Finance Ministry will go through the proposal seeking a hike in the investment limit of pension funds by up to 50 per cent and then refer the matter to an expert committee, PFRDA has said.
“We are discussing it. They (Finance Ministry) will go through it and then probably refer it to somebody (committee or expert group) to increase investment limit of pension fund into equity market,” PFRDA chairman Hemant G Contractor told PTI.
The Pension Fund Regulatory and Development Authority of India (PFRDA) has sought approval of Finance Ministry to raise the limit of government employees’ pension funds in the stock market up to 50 per cent.
Currently, the pension funds under PFRDA is allowed to invest up to 15 per cent of the corpus into stock market.
Contractor said state and central government employees should be allowed to invest more in equity market.
“They should also get the same exposure to the stock market as the employees of private sector get which is at 50 per cent,” he added.

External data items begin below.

isoheptadecanoyl-phosphatidate cytidylyltransferase | CTP + 1,2-diisoheptadecanoyl-sn-glycerol 3-phosphate ⇌ PPi + H+ + CDP-1,2-diisoheptadecanoylglycerol | cytosol | 2.7.7.41 | 1511761_._4_._peg_._901 | -
isoheptadecanoyl-CDPdiacylglycerol-serine O-phosphatidyltransferase | L-Serine + CDP-1,2-diisoheptadecanoylglycerol → CMP + 2 H+ + Diisoheptadecanoylphosphatidylserine | cytosol | 2.7.8.8 | - | -
isoheptadecanoyl-phosphatidylserine decarboxylase | 2 H+ + Diisoheptadecanoylphosphatidylserine → CO2 + Diisoheptadecanoylphosphatidylethanolamine | cytosol | 4.1.1.65 | - | -
anteisoheptadecanoyl-CDPdiacylglycerol-serine O-phosphatidyltransferase | L-Serine + CDP-1,2-dianteisoheptadecanoylglycerol → CMP + 2 H+ + Dianteisoheptadecanoylphosphatidylserine | cytosol | 2.7.8.8 | - | -
anteisoheptadecanoyl-phosphatidylserine decarboxylase | 2 H+ + Dianteisoheptadecanoylphosphatidylserine → CO2 + Dianteisoheptadecanoylphosphatidylethanolamine | cytosol | 4.1.1.65 | - | -
12-methyl-tetra-decanoyl-ACP:[acyl-carrier-protein] transferase | CoA + 2 H+ + 12-methyl-tetra-decanoyl-ACP ⇌ fa4coa + ACP | cytosol | 2.3.1.0 | 1511761_._4_._peg_._523 | -
12-methyl-tridecanoyl-ACP:[acyl-carrier-protein] transferase | CoA + 2 H+ + 12-methyl-tridecanoyl-ACP ⇌ fa1coa + ACP | cytosol | 2.3.1.0 | 1511761_._4_._peg_._523 | -
15-methyl-hexa-decanoyl-ACP:[acyl-carrier-protein] transferase | CoA + 2 H+ + 15-methyl-hexa-decanoyl-ACP ⇌ fa11coa + ACP | cytosol | 2.3.1.0 | 1511761_._4_._peg_._523 | -
3-methylbutanoyl-CoA:[acyl-carrier-protein] transferase | Isovaleryl-CoA + ACP ⇌ CoA + H+ + isovaleryl-ACP | cytosol | 2.3.1.0 | 1511761_._4_._peg_._523 | -
3-methylbutanoyl-ACP:malonyl-[acyl-carrier-protein] C-acyltransferase (decarboxylating) | Malonyl-acyl-carrierprotein- + isovaleryl-ACP → CO2 + ACP + 5-methyl-3-oxo-hexanoyl-ACP | cytosol | 2.3.1.0 | (1511761_._4_._peg_._520 or 1511761_._4_._peg_._546) and 1511761_._4_._peg_._525 | -
5-methyl-3-oxo-hexanoyl-ACP:NADP+ oxidoreductase | NADPH + H+ + 5-methyl-3-oxo-hexanoyl-ACP → NADP + 5-methyl-3-hydroxy-hexanoyl-ACP | cytosol | 1.1.1.0 | - | -
5-methyl-3-hydroxy-hexanoyl-ACP hydro-lyase | 5-methyl-3-hydroxy-hexanoyl-ACP → H2O + 5-methyl-trans-hex-2-enoyl-ACP | cytosol | 4.2.1.0 | - | -
5-methyl-trans-hex-2-enoyl-ACP:NAD+ oxidoreductase (A-specific) | NADH + H+ + 5-methyl-trans-hex-2-enoyl-ACP → NAD + 5-methyl-hexanoyl-ACP | cytosol | 1.3.1.0 | - | -
5-methyl-hexanoyl-ACP:malonyl-[acyl-carrier-protein] C-acyltransferase (decarboxylating) | Malonyl-acyl-carrierprotein- + 5-methyl-hexanoyl-ACP → CO2 + ACP + 7-methyl-3-oxo-octanoyl-ACP | cytosol | 2.3.1.0 | (1511761_._4_._peg_._520 or 1511761_._4_._peg_._546) and 1511761_._4_._peg_._525 | -
7-methyl-3-oxo-octanoyl-ACP:NADP+ oxidoreductase | NADPH + H+ + 7-methyl-3-oxo-octanoyl-ACP → NADP + 7-methyl-3-hydroxy-octanoyl-ACP | cytosol | 1.1.1.0 | - | -
7-methyl-3-hydroxy-octanoyl-ACP hydro-lyase | 7-methyl-3-hydroxy-octanoyl-ACP → H2O + 7-methyl-trans-oct-2-enoyl-ACP | cytosol | 4.2.1.0 | - | -
7-methyl-trans-oct-2-enoyl-ACP:NAD+ oxidoreductase (A-specific) | NADH + H+ + 7-methyl-trans-oct-2-enoyl-ACP → NAD + 7-methyl-octanoyl-ACP | cytosol | 1.3.1.0 | - | -
7-methyl-octanoyl-ACP:malonyl-[acyl-carrier-protein] C-acyltransferase (decarboxylating) | Malonyl-acyl-carrierprotein- + 7-methyl-octanoyl-ACP → CO2 + ACP + 9-methyl-3-oxo-decanoyl-ACP | cytosol | 2.3.1.0 | (1511761_._4_._peg_._520 or 1511761_._4_._peg_._546) and 1511761_._4_._peg_._525 | -
9-methyl-3-oxo-decanoyl-ACP:NADP+ oxidoreductase | NADPH + H+ + 9-methyl-3-oxo-decanoyl-ACP → NADP + 9-methyl-3-hydroxy-decanoyl-ACP | cytosol | 1.1.1.0 | - | -
9-methyl-3-hydroxy-decanoyl-ACP hydro-lyase | 9-methyl-3-hydroxy-decanoyl-ACP → H2O + 9-methyl-trans-dec-2-enoyl-ACP | cytosol | 4.2.1.0 | - | -
9-methyl-trans-dec-2-enoyl-ACP:NAD+ oxidoreductase (A-specific) | NADH + H+ + 9-methyl-trans-dec-2-enoyl-ACP → NAD + 9-methyl-decanoyl-ACP | cytosol | 1.3.1.0 | - | -
9-methyl-decanoyl-ACP:malonyl-[acyl-carrier-protein] C-acyltransferase (decarboxylating) | Malonyl-acyl-carrierprotein- + 9-methyl-decanoyl-ACP → CO2 + ACP + 11-methyl-3-oxo-dodecanoyl-ACP | cytosol | 2.3.1.0 | (1511761_._4_._peg_._520 or 1511761_._4_._peg_._546) and 1511761_._4_._peg_._525 | -
11-methyl-3-oxo-dodecanoyl-ACP:NADP+ oxidoreductase | NADPH + H+ + 11-methyl-3-oxo-dodecanoyl-ACP → NADP + 11-methyl-3-hydroxy-dodecanoyl-ACP | cytosol | 1.1.1.0 | - | -
11-methyl-3-hydroxy-dodecanoyl-ACP hydro-lyase | 11-methyl-3-hydroxy-dodecanoyl-ACP → H2O + 11-methyl-trans-dodec-2-enoyl-ACP | cytosol | 4.2.1.0 | - | -
11-methyl-trans-dodec-2-enoyl-ACP:NAD+ oxidoreductase (A-specific) | NADH + H+ + 11-methyl-trans-dodec-2-enoyl-ACP → NAD + 11-methyl-dodecanoyl-ACP | cytosol | 1.3.1.0 | - | -
11-methyl-dodecanoyl-ACP:malonyl-[acyl-carrier-protein] C-acyltransferase (decarboxylating) | Malonyl-acyl-carrierprotein- + 11-methyl-dodecanoyl-ACP → CO2 + ACP + 13-methyl-3-oxo-tetra-decanoyl-ACP | cytosol | 2.3.1.0 | (1511761_._4_._peg_._520 or 1511761_._4_._peg_._546) and 1511761_._4_._peg_._525 | -
13-methyl-3-oxo-tetra-decanoyl-ACP:NADP+ oxidoreductase | NADPH + H+ + 13-methyl-3-oxo-tetra-decanoyl-ACP → NADP + 13-methyl-3-hydroxy-tetra-decanoyl-ACP | cytosol | 1.1.1.0 | - | -
13-methyl-3-hydroxy-tetra-decanoyl-ACP hydro-lyase | 13-methyl-3-hydroxy-tetra-decanoyl-ACP → H2O + 13-methyl-trans-tetra-dec-2-enoyl-ACP | cytosol | 4.2.1.0 | - | -
13-methyl-trans-tetra-dec-2-enoyl-ACP:NAD+ oxidoreductase (A-specific) | NADH + H+ + 13-methyl-trans-tetra-dec-2-enoyl-ACP → NAD + 13-methyl-tetra-decanoyl-ACP | cytosol | 1.3.1.0 | - | -
13-methyl-tetra-decanoyl-ACP:malonyl-[acyl-carrier-protein] C-acyltransferase (decarboxylating) | Malonyl-acyl-carrierprotein- + 13-methyl-tetra-decanoyl-ACP → CO2 + ACP + 15-methyl-3-oxo-hexa-decanoyl-ACP | cytosol | 2.3.1.0 | (1511761_._4_._peg_._520 or 1511761_._4_._peg_._546) and 1511761_._4_._peg_._525 | -
15-methyl-3-oxo-hexa-decanoyl-ACP:NADP+ oxidoreductase | NADPH + H+ + 15-methyl-3-oxo-hexa-decanoyl-ACP → NADP + 15-methyl-3-hydroxy-hexa-decanoyl-ACP | cytosol | 1.1.1.0 | - | -
15-methyl-3-hydroxy-hexa-decanoyl-ACP hydro-lyase | 15-methyl-3-hydroxy-hexa-decanoyl-ACP → H2O + 15-methyl-trans-hexa-dec-2-enoyl-ACP | cytosol | 4.2.1.0 | - | -
15-methyl-trans-hexa-dec-2-enoyl-ACP:NAD+ oxidoreductase (A-specific) | NADH + H+ + 15-methyl-trans-hexa-dec-2-enoyl-ACP → NAD + 15-methyl-hexa-decanoyl-ACP | cytosol | 1.3.1.0 | - | -
4-methyl-3-oxo-hexanoyl-ACP:NADP+ oxidoreductase | NADPH + H+ + 4-methyl-3-oxo-hexanoyl-ACP → NADP + 4-methyl-3-hydroxy-hexanoyl-ACP | cytosol | 1.1.1.0 | - | -
4-methyl-3-hydroxy-hexanoyl-ACP hydro-lyase | 4-methyl-3-hydroxy-hexanoyl-ACP → H2O + 4-methyl-trans-hex-2-enoyl-ACP | cytosol | 4.2.1.0 | - | -
4-methyl-trans-hex-2-enoyl-ACP:NAD+ oxidoreductase (A-specific) | NADH + H+ + 4-methyl-trans-hex-2-enoyl-ACP → NAD + 4-methyl-hexanoyl-ACP | cytosol | 1.3.1.0 | - | -
4-methyl-hexanoyl-ACP:malonyl-[acyl-carrier-protein] C-acyltransferase (decarboxylating) | Malonyl-acyl-carrierprotein- + 4-methyl-hexanoyl-ACP → CO2 + ACP + 6-methyl-3-oxo-octanoyl-ACP | cytosol | 2.3.1.0 | (1511761_._4_._peg_._520 or 1511761_._4_._peg_._546) and 1511761_._4_._peg_._525 | -
6-methyl-3-oxo-octanoyl-ACP:NADP+ oxidoreductase | NADPH + H+ + 6-methyl-3-oxo-octanoyl-ACP → NADP + 6-methyl-3-hydroxy-octanoyl-ACP | cytosol | 1.1.1.0 | - | -
6-methyl-3-hydroxy-octanoyl-ACP hydro-lyase | 6-methyl-3-hydroxy-octanoyl-ACP → H2O + 6-methyl-trans-oct-2-enoyl-ACP | cytosol | 4.2.1.0 | - | -
6-methyl-trans-oct-2-enoyl-ACP:NAD+ oxidoreductase (A-specific) | NADH + H+ + 6-methyl-trans-oct-2-enoyl-ACP → NAD + 6-methyl-octanoyl-ACP | cytosol | 1.3.1.0 | - | -
6-methyl-octanoyl-ACP:malonyl-[acyl-carrier-protein] C-acyltransferase (decarboxylating) | Malonyl-acyl-carrierprotein- + 6-methyl-octanoyl-ACP → CO2 + ACP + 8-methyl-3-oxo-decanoyl-ACP | cytosol | 2.3.1.0 | (1511761_._4_._peg_._520 or 1511761_._4_._peg_._546) and 1511761_._4_._peg_._525 | -
8-methyl-3-oxo-decanoyl-ACP:NADP+ oxidoreductase | NADPH + H+ + 8-methyl-3-oxo-decanoyl-ACP → NADP + 8-methyl-3-hydroxy-decanoyl-ACP | cytosol | 1.1.1.0 | - | -
8-methyl-3-hydroxy-decanoyl-ACP hydro-lyase | 8-methyl-3-hydroxy-decanoyl-ACP → H2O + 8-methyl-trans-dec-2-enoyl-ACP | cytosol | 4.2.1.0 | - | -
8-methyl-trans-dec-2-enoyl-ACP:NAD+ oxidoreductase (A-specific) | NADH + H+ + 8-methyl-trans-dec-2-enoyl-ACP → NAD + 8-methyl-decanoyl-ACP | cytosol | 1.3.1.0 | - | -
8-methyl-decanoyl-ACP:malonyl-[acyl-carrier-protein] C-acyltransferase (decarboxylating) | Malonyl-acyl-carrierprotein- + 8-methyl-decanoyl-ACP → CO2 + ACP + 10-methyl-3-oxo-dodecanoyl-ACP | cytosol | 2.3.1.0 | (1511761_._4_._peg_._520 or 1511761_._4_._peg_._546) and 1511761_._4_._peg_._525 | -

The raise in investment limit into equity market is one of the recommendations of the G N Bajpai committee stating the investment of pension funds into stocks market should be enhanced.
PFRDA had set up an expert panel under the chairmanship of ex-Sebi chief G N Bajpai to review investment guidelines for National Pension System (NPS) schemes in private sector.
Contractor said equity in the long run is always better performing than other instruments.
The Bajpai committee has recommended diversifying investment portfolio of NPS scheme into private equity and venture capital funds.
PFRDA regulates NPS which is subscribed by employees of both central and state governments, besides private institutions and unorganised sectors.
At present, NPS funds can be invested in government securities, corporate bonds and equities.
The Centre had introduced the New Pension System (NPS) in January 2004.
Total assets managed under NPS are about Rs 82,000 crore, while the private sector’s contribution is just Rs 5,000 crore.